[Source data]
MapMan bin: Protein modification > phosphorylation > protein kinase (WEE)
Species: Physcomitrium patens
Database: MapMan bin assignment (PLAZA 5.0)
Identifier: 18.4.19
Parent terms: is a Protein modification > phosphorylation

Genes assigned to this bin (2):
- LOC112285235 (uncharacterized LOC112285235)
- LOC112293304 (wee1-like protein kinase)
# Protein biosynthesis > translation initiation > Pre-Initiation Complex (PIC) module > eIF3 mRNA-to-PIC binding complex > component eIF3a

Organism: Elaeis guineensis
Source: MapMan bin assignment (PLAZA 5.0)

Genes assigned to this bin (2):
- p5.00_sc00056_p0022
- p5.00_sc00009_p0139

Identifier: 17.4.1.3.1
Parent terms: is a Protein biosynthesis > translation initiation > Pre-Initiation Complex (PIC) module > eIF3 mRNA-to-PIC binding complex
Organism: Chitinophaga niastensis. Proteins placed by automatic annotation (unreviewed entries).

Sub-pathway: AMP from ADP
Step 1 of 1: adenylate kinase (EC 2.7.4.3). Genes: adk (CLV51_101546, A0A2P8HSL3)
  AMP + ATP = 2 ADP [RHEA:12973]

Pathway: AMP biosynthesis via salvage pathway (purine metabolism) in Chitinophaga niastensis.
AMP biosynthesis via salvage pathway in Salinisphaera japonica YTM-1

Class: Purine metabolism. Proteins placed by automatic annotation (unreviewed entries).

Sub-pathway: AMP from ADP
Step 1 of 1: adenylate kinase (EC 2.7.4.3). Genes: adk (SAJA_06335, A0A423PV21)
  AMP + ATP = 2 ADP [RHEA:12973]
AMP biosynthesis via salvage pathway in Usitatibacter palustris

Class: Purine metabolism. Proteins placed by automatic annotation (unreviewed entries).

Sub-pathway: AMP from ADP
Step 1 of 1: adenylate kinase (EC 2.7.4.3). Genes: adk (DSM104440_02804, A0A6M4H8N6)
  AMP + ATP = 2 ADP [RHEA:12973]
AMP biosynthesis via salvage pathway in Natrinema longum

Class: Purine metabolism. Proteins placed by automatic annotation (unreviewed entries).

Sub-pathway: AMP from ADP
Step 1 of 1: adenylate kinase (EC 2.7.4.3). Genes: adk (J0X27_04570, A0A8A2UBT9)
  AMP + ATP = 2 ADP [RHEA:12973]
AMP biosynthesis via salvage pathway in Flammeovirga aprica JL-4

Class: Purine metabolism. Proteins placed by automatic annotation (unreviewed entries).

Sub-pathway: AMP from ADP
Step 1 of 1: adenylate kinase (EC 2.7.4.3). Genes: adk (HHU12_06590, A0A7X9P162)
  AMP + ATP = 2 ADP [RHEA:12973]

Sub-pathway: AMP from adenine
Step 1 of 1: adenine phosphoribosyltransferase (EC 2.4.2.7). Genes: apt (HHU12_16745, A0A7X9XAH5)
  AMP + diphosphate = 5-phospho-alpha-D-ribose 1-diphosphate + adenine [RHEA:16609]
AMP biosynthesis via salvage pathway in Streptomyces mutabilis

Class: Purine metabolism. Proteins placed by automatic annotation (unreviewed entries).

Sub-pathway: AMP from ADP
Step 1 of 1: adenylate kinase (EC 2.7.4.3). Genes: adk (FM21_25960, A0A086MZ97)
  AMP + ATP = 2 ADP [RHEA:12973]

Sub-pathway: AMP from adenine
Step 1 of 1: adenine phosphoribosyltransferase (EC 2.4.2.7). Genes: apt (FM21_10625, A0A086N5V9)
  AMP + diphosphate = 5-phospho-alpha-D-ribose 1-diphosphate + adenine [RHEA:16609]
AMP biosynthesis via salvage pathway in Neisseria gonorrhoeae NCCP11945

Class: Purine metabolism. Proteins placed by automatic annotation (unreviewed entries).

Sub-pathway: AMP from adenine
Step 1 of 1: adenine phosphoribosyltransferase (EC 2.4.2.7). Genes: apt (NGK_1532, B4RN22)
  AMP + diphosphate = 5-phospho-alpha-D-ribose 1-diphosphate + adenine [RHEA:16609]
AMP biosynthesis via salvage pathway in Pseudothioclava arenosa

Class: Purine metabolism. Proteins placed by automatic annotation (unreviewed entries).

Sub-pathway: AMP from ADP
Step 1 of 1: adenylate kinase (EC 2.7.4.3). Genes: adk (CLN94_10865, A0A2A4CPD5), adk (CLN94_02635, A0A2A4CT11)
  AMP + ATP = 2 ADP [RHEA:12973]

Sub-pathway: AMP from adenine
Step 1 of 1: adenine phosphoribosyltransferase (EC 2.4.2.7). Genes: apt (CLN94_00610, A0A2A4CV56)
  AMP + diphosphate = 5-phospho-alpha-D-ribose 1-diphosphate + adenine [RHEA:16609]
Organism: Halorubrum persicum. Proteins placed by automatic annotation (unreviewed entries).

Sub-pathway: AMP from ADP
Step 1 of 1: adenylate kinase (EC 2.7.4.3). Genes: adk (DJ69_10250, A0A2G1WI84)
  AMP + ATP = 2 ADP [RHEA:12973]

Pathway: AMP biosynthesis via salvage pathway (purine metabolism) in Halorubrum persicum.
AMP biosynthesis via salvage pathway in Evansella caseinilytica

Class: Purine metabolism. Proteins placed by automatic annotation (unreviewed entries).

Sub-pathway: AMP from ADP
Step 1 of 1: adenylate kinase (EC 2.7.4.3). Genes: adk (SAMN05421736_12266, A0A1H3UJV3)
  AMP + ATP = 2 ADP [RHEA:12973]

Sub-pathway: AMP from adenine
Step 1 of 1: adenine phosphoribosyltransferase (EC 2.4.2.7). Genes: apt (SAMN05421736_10267, A0A1H3K6Z1)
  AMP + diphosphate = 5-phospho-alpha-D-ribose 1-diphosphate + adenine [RHEA:16609]
Organism: Rhynchosporium agropyri. Proteins placed by automatic annotation (unreviewed entries).

Sub-pathway: AMP from adenine
Step 1 of 1: adenine phosphoribosyltransferase (EC 2.4.2.7). Genes: RAG0_17292 (A0A1E1LTJ6)
  AMP + diphosphate = 5-phospho-alpha-D-ribose 1-diphosphate + adenine [RHEA:16609]

Sub-pathway: AMP from adenosine
Step 1 of 1: adenosine kinase (EC 2.7.1.20). Genes: RAG0_14937 (A0A1E1LJ13)
  adenosine + ATP = AMP + ADP + H(+) [RHEA:20824]

Pathway: AMP biosynthesis via salvage pathway (purine metabolism) in Rhynchosporium agropyri.
Organism: Paenibacillus whitsoniae. Proteins placed by automatic annotation (unreviewed entries).

Sub-pathway: AMP from ADP
Step 1 of 1: adenylate kinase (EC 2.7.4.3). Genes: adk (EJQ19_25590, A0A430J6X5)
  AMP + ATP = 2 ADP [RHEA:12973]

Sub-pathway: AMP from adenine
Step 1 of 1: adenine phosphoribosyltransferase (EC 2.4.2.7). Genes: apt (EJQ19_17755, A0A430JB77)
  AMP + diphosphate = 5-phospho-alpha-D-ribose 1-diphosphate + adenine [RHEA:16609]

Pathway: AMP biosynthesis via salvage pathway (purine metabolism) in Paenibacillus whitsoniae.
AMP biosynthesis via salvage pathway in Leptospira semungkisensis

Class: Purine metabolism. Proteins placed by automatic annotation (unreviewed entries).

Sub-pathway: AMP from ADP
Step 1 of 1: adenylate kinase (EC 2.7.4.3). Genes: adk (EHO59_06660, A0A4R9G879)
  AMP + ATP = 2 ADP [RHEA:12973]

Sub-pathway: AMP from adenine
Step 1 of 1: adenine phosphoribosyltransferase (EC 2.4.2.7). Genes: apt (EHO59_10700, A0A4R9FYN4)
  AMP + diphosphate = 5-phospho-alpha-D-ribose 1-diphosphate + adenine [RHEA:16609]
Organism: Streptomyces olivochromogenes. Proteins placed by automatic annotation (unreviewed entries).

Sub-pathway: AMP from ADP
Step 1 of 1: adenylate kinase (EC 2.7.4.3). Genes: adk (SO3561_03826, A0A250VDR7), adk (SO3561_08723, A0A250VSG3)
  AMP + ATP = 2 ADP [RHEA:12973]

Sub-pathway: AMP from adenine
Step 1 of 1: adenine phosphoribosyltransferase (EC 2.4.2.7). Genes: apt (SO3561_06776, A0A250VMD4)
  AMP + diphosphate = 5-phospho-alpha-D-ribose 1-diphosphate + adenine [RHEA:16609]

Pathway: AMP biosynthesis via salvage pathway (purine metabolism) in Streptomyces olivochromogenes.
AMP biosynthesis via salvage pathway in Mesembrinibis cayennensis

Class: Purine metabolism. Proteins placed by automatic annotation (unreviewed entries).

Sub-pathway: AMP from adenosine
Step 1 of 1: adenosine kinase (EC 2.7.1.20). Genes: Adk (MESCAY_R09750, A0A7L0PPX5)
  adenosine + ATP = AMP + ADP + H(+) [RHEA:20824]
MapMan bin: Carbohydrate metabolism > gluconeogenesis > pyruvate orthophosphate dikinase activity > pyruvate orthophosphate dikinase
Species: Brassica oleracea
Database: MapMan bin assignment (PLAZA 5.0)
Identifier: 3.10.2.1
Parent terms: is a Carbohydrate metabolism > gluconeogenesis > pyruvate orthophosphate dikinase activity

Genes assigned to this bin (2):
- BolC7t45243H
- BolC1t02682H
MapMan bin: Protein modification > cysteine disulfide formation > mitochondrion
Species: Chlamydomonas reinhardtii
Database: MapMan bin assignment (PLAZA 5.0)
Identifier: 18.12.3
Parent terms: is a Protein modification > cysteine disulfide formation
Child terms with annotated genes: Protein modification > cysteine disulfide formation > mitochondrion > sulfhydryl oxidase (ERV1) (2)

Protein modification > cysteine disulfide formation > mitochondrion > sulfhydryl oxidase (ERV1) (2):
- CHLRE_14g633000v5 (uncharacterized protein)
- CHLRE_03g173200v5 (uncharacterized protein)
LOC104232529, LOC104232611, LOC104232683, LOC104232715, LOC104232716, LOC104232753, LOC104232778, LOC104232779, LOC104232785, LOC104232822, LOC104232885, LOC104232938, LOC104232942, LOC104232975, LOC104233002, LOC104233018, LOC104233027, LOC104233036, LOC104233054, LOC104233059, LOC104233113, LOC104233135, LOC104233233, LOC104233281, LOC104233293,
LOC104233304, LOC104233307, LOC104233335, LOC104233340, LOC104233371, LOC104233376, LOC104233404, LOC104233414, LOC104233418, LOC104233459, LOC104233461, LOC104233569, LOC104233608, LOC104233629, LOC104233683, LOC104233745, LOC104233800, LOC104234047, LOC104234078, LOC104234098, LOC104234143, LOC104234186, LOC104234187, LOC104234255, LOC104234344,
LOC104234371, LOC104234403, LOC104234440, LOC104234471, LOC104234538, LOC104234576, LOC104234585, LOC104234598, LOC104234711, LOC104234728, LOC104234732, LOC104234795, LOC104234808, LOC104234864, LOC104234896, LOC104234915, LOC104234978, LOC104234989, LOC104235047, LOC104235054, LOC104235083, LOC104235112, LOC104235133, LOC104235139, LOC104235179,
LOC104235259, LOC104235355, LOC104235361, LOC104235393, LOC104235411, LOC104235468, LOC104235547, LOC104235600, LOC104235629, LOC104235687, LOC104235713, LOC104235715, LOC104235820, LOC104235866, LOC104235896, LOC104235947, LOC104235966, LOC104236091, LOC104236190, LOC104236198, LOC104236241, LOC104236247, LOC104236274, LOC104236362, LOC104236411,
LOC104236547, LOC104236589, LOC104236620, LOC104236746, LOC104236782, LOC104236803, LOC104236896, LOC104237032, LOC104237052, LOC104237070, LOC104237132, LOC104237181, LOC104237184, LOC104237185, LOC104237194, LOC104237231, LOC104237339, LOC104237361, LOC104237371, LOC104237392, LOC104237444, LOC104237564, LOC104237609, LOC104237627, LOC104237657,
LOC104237678, LOC104237713, LOC104237724, LOC104237756, LOC104237822, LOC104237839, LOC104237925, LOC104237933, LOC104238018, LOC104238112, LOC104238168, LOC104238237, LOC104238272, LOC104238334, LOC104238467, LOC104238474, LOC104238479, LOC104238481, LOC104238483, LOC104238726, LOC104238791, LOC104238840, LOC104238957, LOC104239057, LOC104239144,
LOC104239398, LOC104239475, LOC104239481, LOC104239593, LOC104239632, LOC104239713, LOC104239742, LOC104239799, LOC104239870, LOC104239902, LOC104239923, LOC104239969, LOC104239986, LOC104239987, LOC104239990, LOC104240040, LOC104240198, LOC104240206, LOC104240247, LOC104240391, LOC104240414, LOC104240424, LOC104240446, LOC104240486, LOC104240519,
LOC104240520, LOC104240544, LOC104240555, LOC104240583, LOC104240607, LOC104240618, LOC104240651, LOC104240674, LOC104240767, LOC104240776, LOC104240879, LOC104240915, LOC104240935, LOC104240941, LOC104240980, LOC104241004, LOC104241006, LOC104241008, LOC104241024, LOC104241109, LOC104241125, LOC104241129, LOC104241198, LOC104241254, LOC104241269,
LOC104241512, LOC104241513, LOC104241535, LOC104241661, LOC104241861, LOC104241883, LOC104241921, LOC104241932, LOC104241935, LOC104241948, LOC104242055, LOC104242062, LOC104242075, LOC104242138, LOC104242154, LOC104242163, LOC104242273, LOC104242323, LOC104242349, LOC104242362, LOC104242374, LOC104242424, LOC104242490, LOC104242530, LOC104242565,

- **Work to complete**: Considering only the data above, return the lines in which "orthophosphate" occurs.

- **Response box**:
MapMan bin: Carbohydrate metabolism > gluconeogenesis > pyruvate orthophosphate dikinase activity > pyruvate orthophosphate dikinase
Parent terms: is a Carbohydrate metabolism > gluconeogenesis > pyruvate orthophosphate dikinase activity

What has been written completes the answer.